[Records from a collection]
Genes (736): NAGK ZMIZ2 GGT5 MCL1 UBE2F SLC16A6 CFAP44 CXCL1 JMJD6 GALNT6 IL19 GDI2 MUSK TBC1D8 EIF1B RDH10 GXYLT1 NDE1 USP12 MCCC1 RNF166 SYT11 IFRD1 BPTF SRGAP2 ARRDC3 TUBA3D GCLM ADCY7 IAH1 MGST2 FAM78A EPS8 CHAMP1 DDOST RAB29 DHRS9 LAD1 CXCL6 MAPKAPK2 MCUR1 GALK1 HCK HADHB MMP1 NINJ1 MN1 CREBZF PDE4D TOM1 ACTL7B TBK1 ANXA7 NUP62 YOD1 PRR16 NT5DC3 IVD ATP5MF CHMP4B RCAN3 ARID2 GHRL MTA3 MAP3K4 SLC38A9 TREM2 TRIM41 ATP6V1D CEP350 DOCK11 IL4R RALGAPA1 SPEN LDLRAD3 CXCR5 NUMB RNF20 TJP2 RNF14 MAP10 FNBP4 IL2RA TBC1D9 IFI16 CIPC TTC23 PNPO SULT2B1 SSR1 REL RUFY3 ING5 RAB34 CLN3 WRAP73 MFAP3 TSPAN7 PLAGL2 RSU1 SPRY1 GTF2A2 NFKBIA ARHGAP17 TLR2 KATNB1 S100A6 TMEM70 COA3 SLC36A4 SNX5 SIRT5 PSMD9 BCL10 TRIP10 TBC1D10C FBXO46 RNF10 SERPINB9 ATL3 NPC2 RTL8C SDHC HMGXB4 IRAK3 NXF1 GJB2 H2BC12 HECA RLF ALMS1 CYB5R3 TNIP3 NR1D2 EPDR1 MMP10 LRRC14 FCAMR HIPK2 IL24 ASCC1 PTPN1 GUSB EIF3K SEMA3A LDHD ST3GAL1 TNFAIP6 KCNE5 HPCAL1 ADAM8 VRK2 TFPI2 TOMM40L TRAPPC2 CRYZ AP2S1 PNRC1 PLXDC2 MED13 CACNA2D4 CD9 CSF3 ICOSLG PVR DUS2 CEMIP ZMYM6 RPL39L NENF KIF27 POMP TUBA1B DTX2 PANX2 CITED4 NUCB2 PTGES SCD NBN CCNT2 NUDT18 FBXW5 WDR7 SAP30 ACKR3 TXLNA FNTA PRKCD PRPSAP1 EYA3 ADGRE3 GIGYF2 MAGED1 DENND5A SPATA20 SCPEP1 CCDC112 TNFRSF6B PPP1R15B BZW1 ZNF649 ISCU AKR7A2 TRPV2 SLC2A14 PON2 DCAF7 FBXL5 C1QTNF1 CSGALNACT1 IL1B TEX264 UBE2Q1 CLEC4D BEX3 TFPI ACSL1 VCF2 MYH11 SLC16A10 MBTPS1 PPIF CASP5 SMYD4 PCYT2 USP34 UBA3 MRPL48 ZSWIM4 CYTIP IDH2 GCH1 LRIG1 TNF CALN1 NSDHL MTO1 ELL2 ACYP2 ADARB1 IL1A SLC18A1 NKG7 ZNF28 POLDIP3 HCST STAMBPL1 KCTD21 DENND4C PHF10 NLK METTL9 CYP26A1 PPP1R8 PRAM1 CUX1 CEBPA TBC1D3G TFAM PPM1M CRAMP1 ZNF696 PIGT SUCLG1 ZBTB2 ABCC4 PSTPIP2 DMXL1 LIN7B NSMCE4A SIRPA HAVCR2 VAV1 GK5 FERMT2 MRPS6 VDR PFKFB3 BCL2L2 CTSG MCTP1 MAP1LC3A NHLRC3 FAM174A PREPL EGLN1 PPA1 RNF181 NFE2L3 FYB1 RAB3IP NR3C1 ABTB2 PCM1 CD48 U2SURP CLTC IFI27L2 PPFIA1 CLEC16A MYO1B CHST15 CA12 C1RL NAMPT CLEC12A PDE8A CLDND1 TBCE IL32 PGM5 TCHH RASGRP1 ARHGAP18 ATP6AP2 GRAMD2B SLC39A3 PHF20 SLC25A16 CDC42EP5 LPIN1 G0S2 IRF2BP2 ZNF232 IL3RA ERICH1 DNER MBOAT1 CLEC4E SOX4 TENT5A NF1 ZC3H12A PPP3CB SEMA4D FOXC1 PRNP LOXL3 PNPLA8 AP1S2 GRAMD1A PRORP SNX2 SF3A1 ITFG2 SNTA1 PLD3 FAS IL6 RFX1 PHF20L1 TNFRSF10D IL23A ZNF22 HIF1A MNDA S100A12 MYL5 SIGLEC10 CUTA EBI3 ZFAND5 PRRC2C CD164 LIN54 COG7 SLC5A3 B4GALT4 PPP3CC MYPOP CD2BP2 HNRNPH1 UBL5 JARID2 ZNF281 PDHB SEPHS2 SAMSN1 ME1 NNMT GLIPR1 XBP1 CYLD CCR7 CYP1B1 OCRL TMEM218 TUBE1 PTGER2 ZBTB3 GOLM2 PLEKHG3 SIRAL1 LINS1 METTL13 SLC25A28 NCF2 RPUSD3 PPP1R18 QDPR SLC7A8 PIGV CHPT1 CD36 TMEM237 TM2D3 DDX24 GRHPR UGP2 RPAIN B4GALT1 NBEAL2 RAB13 LRRC8D NFE2L2 C2CD4B NFATC3 MFAP5 EZR ASTE1 H6PD CHKA EBF1 B9D2 USP14 SLC25A37 TMEM167B PUS3 SETDB2 SLC35H1 ACAD8 CALM2 DCXR ZKSCAN2 H2AC6 ZFX BIVM TWIST1 ANAPC11 HDDC3 ACP5 FEM1A RAB27A CST3 SLAMF6 ZBTB10 SPIRE1 PIAS3 SHROOM3 IL36G PDCD1LG2 PGGT1B TMEM205 TRAM2 UBB SNAI3 PRDM8 MCM9 RNF145 SPRED2 ENTPD4 IMMT SRD5A3 ALG6 NBPF1 LGALS3 RIPK2 ZNF805 HCFC1R1 RAB8B TNFAIP8 P4HA1 MLLT6 SLC38A7 NBAS MPZL1 PARP10 PIGA PTGS2 AGK DHRS7 ZMYND15 SELENOM DVL3 ATP13A3 LSS LIPA SEMA6B NR2C1 CES3 MAMLD1 GPNMB NCSTN QSOX1 TDRD9 P2RY11 ANKRD36B SUB1 DIDO1 SIK3 A4GALT CSF2 TNFRSF10B TWSG1 VSTM1 SLC9A6 CYP3A5 CD52 HMGCL TM4SF1 DHDH DCTN6 UBR1 CTHRC1 WTAP LRRC38 DDIT4 VAMP4 LAMC1 SLC9D1 IL18BP MYO1D SRPK1 BTG1 CCDC127 ARL2BP USP13 POLE4 ADORA2B BTN2A1 RRAGB DLEU7 FSD1L CATSPER1 CYFIP1 GCLC SMARCAL1 AMPD3 TMT1A RAF1 ARRDC4 SMOX ELF1 DUSP23 PCNX1 NAB1 AIFM1 MPC2 TMEM101 SIGLEC5 TMEM132A UBAP1 NHSL3 BST1 TNIP1 STAT4 CDK18 TAF10 CEP170 FYN NEU4 PCMT1 PDE4B SOD2 EHD1 RNF144B SLITRK4 SLC10A3 ANXA2 DEF6 SLC66A2 PPP1R15A ZNF35 GLYR1 LRP11 APBA3 YIF1B CFAP36 VEGFA H2AC20 TREM1 MAP4K4 COL7A1 ITGB8 PHETA1 OSM VPS26C PIK3CB ARL5B PM20D2 TUBA1A MAN1B1 CYP2S1 DYRK1A ITGAV CISH TMEM236 DERA CRISPLD2 GZMB FFAR4 GPR132 BMP6 CDC14A SRSF12 ASCL2 ADORA2A KRAS SIL1 ADCK1 ARL2 MED19 ITGB3 GFPT2 HADHA TIMP2 ZC3HC1 CBX4 WASHC3 NIPSNAP3A CACNB3 MED6 ATP5PD NTRK1 SSBP4 SAR1A PTPRJ FBXO30 WASHC5 PPT1 NT5E SYN1 H2AC18 TRAPPC2L DUSP10 HAGHL EREG RPS6KA1 EDDM3A PTPDC1 PMFBP1 PILRB SLC37A1 FJX1 AGAP3 ABHD17C RGS12 TRIT1 MMUT CXCL8 C2CD5 ZFP82 ANKDD1A CDK2 PTPRO NDUFS3 ACSL4 LRRFIP2 FHIP1B VPS45 CBLN3 CRKL P2RX1 TMEM144 NBPF14 RABGEF1 MXD1 CEP135 MYO9A ZBTB17 TBC1D4 PPBP TM9SF4 HEY1 PTPRF GLIS3 VAT1 ADCK2 RPGR TMC6 OSGIN2 TGIF1 IRF8 NSUN7 LAMB3 SLAMF1 SPTY2D1 KMO PTAFR SRGN ZYX PID1 KCTD5 ALDH3A2 MPRIP SAXO6 FPR2 MET GATD1 F11R POFUT2 NADK LEPROTL1 ING3 PHF21A SIX5 PLAGL1 NUAK2 AZI2 TMEM168 ZFY PSPC1 CLOCK CYB5R2 SIAH2 DOP1B CXCL16 UPB1 MAPKAPK3 RFTN1 CCL20 FAM124A ARMCX6 OSBPL3 MYBPC3 NUPR1 RCN2 RAPH1 UVRAG ZNF451 MSRA SLC44A1 MAN1A1 SERPINB1 PSME3IP1
Column: mmc3.xlsx-supp_table_4-Unnamed_4
Caption: with the AddModuleScore function. A list of all module scores can be found in **Table S2**  Table S2. Module score gene lists
Paper: PMC5860605
Source: Rummagene, which extracts columns of genes from supplementary tables. Genes are given as human symbols even where the study used another organism, and not in the table's order.

Column: btx623_diffloop_supplement_23september.docx-2-Promoter_Gene_s
Caption: **Supplementary data**  Click here for additional data file
Genes (7): TTC6 KRT80 ZMYND8 MAT2A EEF1A1 SPTSSB TSPOAP1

What is needed | Within the records above, determine how many lines contain the word "Caption". Respond with that number and no other text.

Written answer | 2